Of all the entries below, only the lines from the one with "Organism: Homo sapiens" up to and including the one with "Organism: Caenorhabditis elegans" are to be duplicated exactly.
===== TASK INPUTS
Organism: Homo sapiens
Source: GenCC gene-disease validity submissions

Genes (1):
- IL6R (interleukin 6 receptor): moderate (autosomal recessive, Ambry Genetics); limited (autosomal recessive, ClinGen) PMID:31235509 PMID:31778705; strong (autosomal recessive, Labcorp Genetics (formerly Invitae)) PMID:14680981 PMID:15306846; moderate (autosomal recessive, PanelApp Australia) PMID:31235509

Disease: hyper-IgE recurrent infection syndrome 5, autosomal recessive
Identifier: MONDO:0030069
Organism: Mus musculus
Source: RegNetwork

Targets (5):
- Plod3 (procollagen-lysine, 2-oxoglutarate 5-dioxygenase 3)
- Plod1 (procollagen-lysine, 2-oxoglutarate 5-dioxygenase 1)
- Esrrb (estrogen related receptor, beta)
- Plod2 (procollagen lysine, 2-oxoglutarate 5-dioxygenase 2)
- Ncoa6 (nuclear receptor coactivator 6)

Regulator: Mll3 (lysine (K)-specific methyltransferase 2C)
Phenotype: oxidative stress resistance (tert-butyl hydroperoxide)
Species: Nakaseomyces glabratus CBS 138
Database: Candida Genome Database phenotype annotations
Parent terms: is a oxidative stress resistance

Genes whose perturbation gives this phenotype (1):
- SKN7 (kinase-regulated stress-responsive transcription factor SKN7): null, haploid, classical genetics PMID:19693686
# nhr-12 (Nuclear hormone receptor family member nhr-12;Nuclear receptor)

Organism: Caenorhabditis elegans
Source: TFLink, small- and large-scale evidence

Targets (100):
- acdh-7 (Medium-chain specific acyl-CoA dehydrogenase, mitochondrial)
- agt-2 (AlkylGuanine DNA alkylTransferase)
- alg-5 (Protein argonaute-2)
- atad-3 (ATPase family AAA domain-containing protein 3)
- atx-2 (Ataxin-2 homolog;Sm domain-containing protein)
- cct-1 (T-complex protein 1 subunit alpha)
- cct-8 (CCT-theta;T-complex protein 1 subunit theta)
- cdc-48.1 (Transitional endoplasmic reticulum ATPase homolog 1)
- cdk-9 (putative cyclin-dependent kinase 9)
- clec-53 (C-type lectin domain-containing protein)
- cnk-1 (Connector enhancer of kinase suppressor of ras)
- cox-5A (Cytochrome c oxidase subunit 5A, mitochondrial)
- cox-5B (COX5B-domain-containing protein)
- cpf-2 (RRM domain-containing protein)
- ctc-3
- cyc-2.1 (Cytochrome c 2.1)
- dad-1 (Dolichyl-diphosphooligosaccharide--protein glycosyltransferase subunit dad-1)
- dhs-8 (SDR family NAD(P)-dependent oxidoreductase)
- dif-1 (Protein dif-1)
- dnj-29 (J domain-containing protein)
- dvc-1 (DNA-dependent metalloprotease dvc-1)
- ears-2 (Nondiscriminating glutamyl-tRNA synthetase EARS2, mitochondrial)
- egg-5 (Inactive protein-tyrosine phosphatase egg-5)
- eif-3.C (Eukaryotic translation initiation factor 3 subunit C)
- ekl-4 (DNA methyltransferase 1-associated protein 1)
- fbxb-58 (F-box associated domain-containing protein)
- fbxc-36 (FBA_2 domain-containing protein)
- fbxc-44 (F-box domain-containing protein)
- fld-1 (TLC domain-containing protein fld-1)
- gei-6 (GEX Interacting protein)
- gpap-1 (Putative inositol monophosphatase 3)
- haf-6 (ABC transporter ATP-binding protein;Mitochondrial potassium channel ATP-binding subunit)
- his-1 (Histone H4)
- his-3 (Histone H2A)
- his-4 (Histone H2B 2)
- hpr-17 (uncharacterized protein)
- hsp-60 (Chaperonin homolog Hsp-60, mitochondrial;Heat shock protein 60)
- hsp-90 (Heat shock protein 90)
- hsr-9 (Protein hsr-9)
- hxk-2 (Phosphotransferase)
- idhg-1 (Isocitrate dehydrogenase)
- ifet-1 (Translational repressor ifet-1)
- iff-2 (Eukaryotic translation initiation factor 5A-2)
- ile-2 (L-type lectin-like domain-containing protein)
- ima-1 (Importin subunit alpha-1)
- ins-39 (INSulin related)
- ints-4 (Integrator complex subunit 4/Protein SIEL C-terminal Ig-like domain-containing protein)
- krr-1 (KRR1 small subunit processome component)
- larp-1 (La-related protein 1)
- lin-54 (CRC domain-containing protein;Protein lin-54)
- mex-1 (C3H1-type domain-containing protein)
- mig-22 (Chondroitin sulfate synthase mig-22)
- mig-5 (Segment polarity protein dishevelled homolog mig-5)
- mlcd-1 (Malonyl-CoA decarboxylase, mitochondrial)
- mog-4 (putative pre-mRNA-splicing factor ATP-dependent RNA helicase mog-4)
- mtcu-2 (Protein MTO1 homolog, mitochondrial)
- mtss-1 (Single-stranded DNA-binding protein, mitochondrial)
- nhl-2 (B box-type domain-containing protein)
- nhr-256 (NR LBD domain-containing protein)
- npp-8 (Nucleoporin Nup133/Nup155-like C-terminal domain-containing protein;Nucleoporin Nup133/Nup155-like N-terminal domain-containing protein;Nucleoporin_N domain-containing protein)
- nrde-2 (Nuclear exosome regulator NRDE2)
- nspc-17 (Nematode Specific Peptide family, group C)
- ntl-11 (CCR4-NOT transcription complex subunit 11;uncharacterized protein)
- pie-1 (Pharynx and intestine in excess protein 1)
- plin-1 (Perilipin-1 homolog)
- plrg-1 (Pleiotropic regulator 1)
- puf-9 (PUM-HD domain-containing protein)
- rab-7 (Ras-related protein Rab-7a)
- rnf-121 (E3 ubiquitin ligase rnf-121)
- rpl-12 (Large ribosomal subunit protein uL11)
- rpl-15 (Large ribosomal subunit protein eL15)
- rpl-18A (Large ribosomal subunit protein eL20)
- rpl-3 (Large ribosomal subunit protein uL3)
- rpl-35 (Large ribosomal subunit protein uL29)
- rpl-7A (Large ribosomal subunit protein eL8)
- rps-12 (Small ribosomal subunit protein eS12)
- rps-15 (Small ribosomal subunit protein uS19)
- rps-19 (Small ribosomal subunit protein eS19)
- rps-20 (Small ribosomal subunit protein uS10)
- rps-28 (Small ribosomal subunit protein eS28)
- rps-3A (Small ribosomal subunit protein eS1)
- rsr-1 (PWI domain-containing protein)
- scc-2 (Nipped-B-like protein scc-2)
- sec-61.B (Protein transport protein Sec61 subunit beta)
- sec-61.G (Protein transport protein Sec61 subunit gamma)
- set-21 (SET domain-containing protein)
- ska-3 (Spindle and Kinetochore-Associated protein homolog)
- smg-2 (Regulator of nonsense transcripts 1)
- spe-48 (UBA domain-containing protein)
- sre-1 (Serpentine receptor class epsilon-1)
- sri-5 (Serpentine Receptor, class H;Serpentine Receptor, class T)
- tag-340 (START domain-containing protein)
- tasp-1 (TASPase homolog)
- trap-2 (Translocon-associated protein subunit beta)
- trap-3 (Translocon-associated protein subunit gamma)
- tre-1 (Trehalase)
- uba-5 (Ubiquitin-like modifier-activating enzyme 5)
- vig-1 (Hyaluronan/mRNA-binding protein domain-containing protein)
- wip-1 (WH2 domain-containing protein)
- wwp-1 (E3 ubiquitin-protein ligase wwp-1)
==========
===== TASK INPUTS
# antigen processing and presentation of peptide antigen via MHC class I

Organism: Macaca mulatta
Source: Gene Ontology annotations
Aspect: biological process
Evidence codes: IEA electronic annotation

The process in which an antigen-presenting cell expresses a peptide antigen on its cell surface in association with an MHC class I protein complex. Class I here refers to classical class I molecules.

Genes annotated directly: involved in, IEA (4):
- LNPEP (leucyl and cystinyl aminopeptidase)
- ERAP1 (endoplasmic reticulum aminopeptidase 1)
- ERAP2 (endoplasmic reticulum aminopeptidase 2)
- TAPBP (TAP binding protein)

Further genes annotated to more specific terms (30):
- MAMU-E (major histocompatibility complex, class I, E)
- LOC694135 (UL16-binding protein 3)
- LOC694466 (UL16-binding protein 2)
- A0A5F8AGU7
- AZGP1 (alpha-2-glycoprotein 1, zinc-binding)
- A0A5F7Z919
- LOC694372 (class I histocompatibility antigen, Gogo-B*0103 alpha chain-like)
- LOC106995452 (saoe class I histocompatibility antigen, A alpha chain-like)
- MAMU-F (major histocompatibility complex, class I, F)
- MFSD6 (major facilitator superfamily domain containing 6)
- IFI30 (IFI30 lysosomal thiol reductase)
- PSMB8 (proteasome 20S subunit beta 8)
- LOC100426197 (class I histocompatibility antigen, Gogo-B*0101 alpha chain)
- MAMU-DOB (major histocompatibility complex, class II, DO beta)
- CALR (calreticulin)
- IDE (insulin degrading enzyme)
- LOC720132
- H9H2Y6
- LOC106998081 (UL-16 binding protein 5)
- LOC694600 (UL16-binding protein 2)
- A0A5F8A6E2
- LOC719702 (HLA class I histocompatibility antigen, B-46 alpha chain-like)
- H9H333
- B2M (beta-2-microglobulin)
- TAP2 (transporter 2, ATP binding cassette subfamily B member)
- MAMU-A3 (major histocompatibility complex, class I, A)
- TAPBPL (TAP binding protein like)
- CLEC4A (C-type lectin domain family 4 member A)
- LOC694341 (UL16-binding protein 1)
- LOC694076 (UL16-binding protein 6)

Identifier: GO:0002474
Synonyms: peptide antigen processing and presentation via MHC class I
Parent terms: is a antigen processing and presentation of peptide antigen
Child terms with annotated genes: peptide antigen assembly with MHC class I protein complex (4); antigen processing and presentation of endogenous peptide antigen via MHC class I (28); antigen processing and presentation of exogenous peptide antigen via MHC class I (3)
==========
===== TASK INPUTS
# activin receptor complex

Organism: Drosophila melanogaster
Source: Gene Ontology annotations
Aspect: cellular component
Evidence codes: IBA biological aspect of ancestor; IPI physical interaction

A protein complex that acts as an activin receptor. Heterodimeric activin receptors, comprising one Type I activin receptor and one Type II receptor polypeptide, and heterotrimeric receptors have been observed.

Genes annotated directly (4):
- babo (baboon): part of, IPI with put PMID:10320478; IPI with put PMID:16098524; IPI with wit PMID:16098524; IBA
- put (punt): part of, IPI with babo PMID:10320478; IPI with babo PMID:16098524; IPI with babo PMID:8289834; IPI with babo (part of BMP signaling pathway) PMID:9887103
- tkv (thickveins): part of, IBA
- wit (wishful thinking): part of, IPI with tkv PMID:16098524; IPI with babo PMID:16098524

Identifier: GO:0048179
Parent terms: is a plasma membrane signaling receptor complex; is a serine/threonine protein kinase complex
==========
THE ANSWER —
Organism: Homo sapiens
Source: GenCC gene-disease validity submissions

Genes (1):
- IL6R (interleukin 6 receptor): moderate (autosomal recessive, Ambry Genetics); limited (autosomal recessive, ClinGen) PMID:31235509 PMID:31778705; strong (autosomal recessive, Labcorp Genetics (formerly Invitae)) PMID:14680981 PMID:15306846; moderate (autosomal recessive, PanelApp Australia) PMID:31235509

Disease: hyper-IgE recurrent infection syndrome 5, autosomal recessive
Identifier: MONDO:0030069
Organism: Mus musculus
Source: RegNetwork

Targets (5):
- Plod3 (procollagen-lysine, 2-oxoglutarate 5-dioxygenase 3)
- Plod1 (procollagen-lysine, 2-oxoglutarate 5-dioxygenase 1)
- Esrrb (estrogen related receptor, beta)
- Plod2 (procollagen lysine, 2-oxoglutarate 5-dioxygenase 2)
- Ncoa6 (nuclear receptor coactivator 6)

Regulator: Mll3 (lysine (K)-specific methyltransferase 2C)
Phenotype: oxidative stress resistance (tert-butyl hydroperoxide)
Species: Nakaseomyces glabratus CBS 138
Database: Candida Genome Database phenotype annotations
Parent terms: is a oxidative stress resistance

Genes whose perturbation gives this phenotype (1):
- SKN7 (kinase-regulated stress-responsive transcription factor SKN7): null, haploid, classical genetics PMID:19693686
# nhr-12 (Nuclear hormone receptor family member nhr-12;Nuclear receptor)

Organism: Caenorhabditis elegans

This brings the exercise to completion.